What the fuck, this is new for Arch, but, uh, it did it by itself...
xorg is supposed to auto-detect your video card/monitors. This is the first case I've heard of it working properly. Congrats!
[QUOTE=Phyxius;34326577]What's a good distro for use on a flash drive?[/QUOTE] I suggest downloading some popular distros from [b][url]www.distrowatch.com[/url][/b], and installing them to a bootable flash drive about 8GB to 16GB in size, using YUMI: ([b][url]http://www.pendrivelinux.com/yumi-multiboot-usb-creator/[/url][/b]), and try out which one works best for you. There are so many good ones, I can't possibly say just one. I used my 16GB flash drive to make an all-in-one utility stick. I have bootable anti-virus rescue discs, hiren's boot CD, Windows 7 Installer, various *buntu distros, Mint, Gparted, NT Offline Password, Rescatux for GRUB repair... a whole bunch of good stuff. I even customized the background and menus to my liking after everything was added. Sure helps me with my PC repair jobs I get from time to time.
[QUOTE=PvtCupcakes;34290900]I believe it does matter. My .ssh folder has a permission of 700, owned by my user and group. And authorized_keys has a permission of 600, also owned by my user and group. And are you putting your .ssh folder in the right place? You say you're trying to use the http user, is their home folder /home/http or something else? If it's the system's Apache user account, the home is probably /var/www, so you would use /var/www/.ssh[/QUOTE] Sorry for late reply. I have fixed it. I set the permissions like you instructed, but that did not solve it. However, both .ssh and authorized_keys were owned by root:http, which I changed to http:http. This solved it. Thank you all for the help! I've yet again learned how important file permissions are in Linux.
It seems I have not fixed it after all.
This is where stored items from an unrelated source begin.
L-histidine biosynthesis in Kingella denitrificans ATCC 33394

Class: Amino-acid biosynthesis. Proteins placed by automatic annotation (unreviewed entries).

Sub-pathway: L-histidine from 5-phospho-alpha-D-ribose 1-diphosphate
Step 1 of 9: ATP phosphoribosyltransferase (EC 2.4.2.17). Genes: hisG (HMPREF9098_0626, F0EXP2)
  1-(5-phospho-beta-D-ribosyl)-ATP + diphosphate = 5-phospho-alpha-D-ribose 1-diphosphate + ATP [RHEA:18473]
Step 3 of 9: phosphoribosyl-AMP cyclohydrolase (EC 3.5.4.19); phosphoribosyl-ATP diphosphatase (EC 3.6.1.31). Genes: hisE (HMPREF9098_0633, F0EXP9)
  1-(5-phospho-beta-D-ribosyl)-5'-AMP + H2O = 1-(5-phospho-beta-D-ribosyl)-5-[(5-phospho-beta-D-ribosylamino)methylideneamino]imidazole-4-carboxamide [RHEA:20049]
  1-(5-phospho-beta-D-ribosyl)-ATP + H2O = 1-(5-phospho-beta-D-ribosyl)-5'-AMP + diphosphate + H(+) [RHEA:22828]
Step 4 of 9: 1-(5-phosphoribosyl)-5-[(5-phosphoribosylamino)methylideneamino]imidazole-4-carboxamide isomerase (EC 5.3.1.16). Genes: hisA (HMPREF9098_0631, F0EXP7)
  1-(5-phospho-beta-D-ribosyl)-5-[(5-phospho-beta-D-ribosylamino)methylideneamino]imidazole-4-carboxamide = 5-[(5-phospho-1-deoxy-D-ribulos-1-ylimino)methylamino]-1-(5-phospho-beta-D-ribosyl)imidazole-4-carboxamide [RHEA:15469]
Step 5 of 9: imidazole glycerol-phosphate synthase (EC 4.3.2.10). Genes: hisF (HMPREF9098_0632, F0EXP8)
  5-[(5-phospho-1-deoxy-D-ribulos-1-ylimino)methylamino]-1-(5-phospho-beta-D-ribosyl)imidazole-4-carboxamide + L-glutamine = D-erythro-1-(imidazol-4-yl)glycerol 3-phosphate + 5-amino-1-(5-phospho-beta-D-ribosyl)imidazole-4-carboxamide + L-glutamate + H(+) [RHEA:24793]
Step 5 of 9: imidazole glycerol-phosphate synthase (EC 4.3.2.10); glutaminase (EC 3.5.1.2). Genes: hisH (HMPREF9098_0630, F0EXP6)
  5-[(5-phospho-1-deoxy-D-ribulos-1-ylimino)methylamino]-1-(5-phospho-beta-D-ribosyl)imidazole-4-carboxamide + L-glutamine = D-erythro-1-(imidazol-4-yl)glycerol 3-phosphate + 5-amino-1-(5-phospho-beta-D-ribosyl)imidazole-4-carboxamide + L-glutamate + H(+) [RHEA:24793]
  L-glutamine + H2O = L-glutamate + NH4(+) [RHEA:15889]
Step 6 of 9: imidazoleglycerol-phosphate dehydratase (EC 4.2.1.19); histidinol-phosphatase (EC 3.1.3.15). Genes: hisB (HMPREF9098_0629, F0EXP5)
  D-erythro-1-(imidazol-4-yl)glycerol 3-phosphate = 3-(imidazol-4-yl)-2-oxopropyl phosphate + H2O [RHEA:11040]
  L-histidinol phosphate + H2O = L-histidinol + phosphate [RHEA:14465]
Step 7 of 9: histidinol-phosphate transaminase (EC 2.6.1.9). Genes: hisC (HMPREF9098_0628, F0EXP4)
  L-histidinol phosphate + 2-oxoglutarate = 3-(imidazol-4-yl)-2-oxopropyl phosphate + L-glutamate [RHEA:23744]
Step 9 of 9: histidinol dehydrogenase (EC 1.1.1.23). Genes: hisD (HMPREF9098_0627, F0EXP3)
  L-histidinol + 2 NAD(+) + H2O = L-histidine + 2 NADH + 3 H(+) [RHEA:20641]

I thought so was the case when I tried to connect and the server accepted my key, however the terminal was immediately closed. This is probably because http's default shell is /bin/false, which as I understand it is a way to make the user unable to have a shell session. It shouldn't however prevent sftp, if I understand this correctly. But when I try to use pscp I get a "unable to initialise SFTP: could not connect". I found a tutorial on the Arch Wiki about setting up something called [url=https://wiki.archlinux.org/index.php/SFTP-chroot]SFTP-chroot[/url], which looks like what I'm after. sftp access without shell access (since I don't want a shell anyway). I followed that tutorial and once again get my key refused. One of the steps was to to chown root /srv/http Since the original problem was that sshd doesn't like keys it deems "insecure" permission-wise, I changed it back to http. So then I get "Fatal: Server unexpectedly closed network connection". I'm guessing sshd sees that /srv/http is not owned by root, which this SFTP-chroot thing requires and aborts the connection. I'm out of ideas.
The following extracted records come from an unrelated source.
L-histidine biosynthesis in Podospora anserina S mat+

Class: Amino-acid biosynthesis. Proteins placed by automatic annotation (unreviewed entries).

Sub-pathway: L-histidine from 5-phospho-alpha-D-ribose 1-diphosphate
Step 1 of 9: ATP phosphoribosyltransferase (EC 2.4.2.17). Genes: B2AYV5
  1-(5-phospho-beta-D-ribosyl)-ATP + diphosphate = 5-phospho-alpha-D-ribose 1-diphosphate + ATP [RHEA:18473]
Step 3 of 9: phosphoribosyl-AMP cyclohydrolase (EC 3.5.4.19); phosphoribosyl-ATP diphosphatase (EC 3.6.1.31); histidinol dehydrogenase (EC 1.1.1.23). Genes: B2AYL5
  1-(5-phospho-beta-D-ribosyl)-5'-AMP + H2O = 1-(5-phospho-beta-D-ribosyl)-5-[(5-phospho-beta-D-ribosylamino)methylideneamino]imidazole-4-carboxamide [RHEA:20049]
  1-(5-phospho-beta-D-ribosyl)-ATP + H2O = 1-(5-phospho-beta-D-ribosyl)-5'-AMP + diphosphate + H(+) [RHEA:22828]
  L-histidinol + 2 NAD(+) + H2O = L-histidine + 2 NADH + 3 H(+) [RHEA:20641]
Step 4 of 9: 1-(5-phosphoribosyl)-5-[(5-phosphoribosylamino)methylideneamino]imidazole-4-carboxamide isomerase (EC 5.3.1.16). Genes: B2AVV1
  1-(5-phospho-beta-D-ribosyl)-5-[(5-phospho-beta-D-ribosylamino)methylideneamino]imidazole-4-carboxamide = 5-[(5-phospho-1-deoxy-D-ribulos-1-ylimino)methylamino]-1-(5-phospho-beta-D-ribosyl)imidazole-4-carboxamide [RHEA:15469]
Step 5 of 9: imidazole glycerol-phosphate synthase (EC 4.3.2.10); glutaminase (EC 3.5.1.2). Genes: B2AC63
  5-[(5-phospho-1-deoxy-D-ribulos-1-ylimino)methylamino]-1-(5-phospho-beta-D-ribosyl)imidazole-4-carboxamide + L-glutamine = D-erythro-1-(imidazol-4-yl)glycerol 3-phosphate + 5-amino-1-(5-phospho-beta-D-ribosyl)imidazole-4-carboxamide + L-glutamate + H(+) [RHEA:24793]
  L-glutamine + H2O = L-glutamate + NH4(+) [RHEA:15889]
Step 6 of 9: imidazoleglycerol-phosphate dehydratase (EC 4.2.1.19). Genes: A0A090D562
  D-erythro-1-(imidazol-4-yl)glycerol 3-phosphate = 3-(imidazol-4-yl)-2-oxopropyl phosphate + H2O [RHEA:11040]
Step 8 of 9: histidinol-phosphatase (EC 3.1.3.15). Genes: B2ASC1
  L-histidinol phosphate + H2O = L-histidinol + phosphate [RHEA:14465]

I'm messing around with themes, and I came across this issue: [img]http://i.imgur.com/qLCea.png[/img] Notice that the selection on the desktop is white. In which file (in the theme folder) is the colour of the selection defined? Thanks.
[QUOTE=Naelstrom;34336116]xorg is supposed to auto-detect your video card/monitors. This is the first case I've heard of it working properly. Congrats![/QUOTE] It's worked well for me. The only problem I've had is it usually gets the monitors backwards, meaning the right monitor is on the left and vice versa. You can solve that by editing xorg.conf or just switching the cables around on your video card.